SSRP1 (structure specific recognition protein 1)
Homo sapiens, TransmiR v3, ChIP-seq

Level 1: binding at a predicted promoter (70):
hsa-mir-12114, hsa-mir-4521, hsa-mir-6837, hsa-mir-2355, hsa-mir-16-2, hsa-mir-376a-1, hsa-mir-760, hsa-mir-7974, hsa-mir-3193, hsa-mir-8089, hsa-mir-1185-1, hsa-mir-3648-2, hsa-mir-3064, hsa-mir-5047, hsa-mir-12136, hsa-mir-3190, hsa-mir-4278, hsa-mir-1183, hsa-mir-8071-1, hsa-mir-1250, hsa-mir-4757, hsa-mir-619, hsa-mir-7845, hsa-mir-15b, hsa-mir-4254,
hsa-mir-6077, hsa-mir-6790, hsa-mir-5087, hsa-mir-4794, hsa-mir-4525, hsa-mir-570, hsa-mir-7-3, hsa-mir-142, hsa-mir-3675, hsa-mir-4639, hsa-mir-3143, hsa-mir-6724-2, hsa-mir-6724-1, hsa-mir-548e, hsa-mir-6835, hsa-mir-625, hsa-mir-10396b, hsa-mir-3917, hsa-mir-10396a, hsa-mir-10401, hsa-mir-4785, hsa-mir-4638, hsa-mir-376a-2, hsa-mir-4477a, hsa-mir-4425,
hsa-mir-4292, hsa-mir-663a, hsa-mir-338, hsa-mir-6815, hsa-mir-3189, hsa-mir-3690-1, hsa-mir-6885, hsa-mir-6724-3, hsa-mir-612, hsa-mir-3648-1, hsa-mir-654, hsa-mir-661, hsa-mir-376c, hsa-mir-376b, hsa-mir-5188, hsa-mir-657, hsa-mir-4728, hsa-mir-6764, hsa-mir-300, hsa-mir-6787

Level 2: binding at a promoter supported by high-throughput data (16):
- hsa-mir-4999
- hsa-mir-30e
- hsa-mir-4485
- hsa-mir-584
- hsa-let-7i
- hsa-mir-6766
- hsa-mir-1539
- hsa-mir-324
- hsa-let-7d
- hsa-mir-4461
- hsa-mir-4512
- hsa-let-7f-1
- hsa-mir-4677
- hsa-let-7a-1
- hsa-mir-30c-1
- hsa-mir-1248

--*--

> **ACTION ITEM**
Only the lines from the one with "- hsa-mir-4512" through the end of the material are wanted; copy them exactly, both ends included.

> **ANSWER SPACE**
- hsa-mir-4512
- hsa-let-7f-1
- hsa-mir-4677
- hsa-let-7a-1
- hsa-mir-30c-1
- hsa-mir-1248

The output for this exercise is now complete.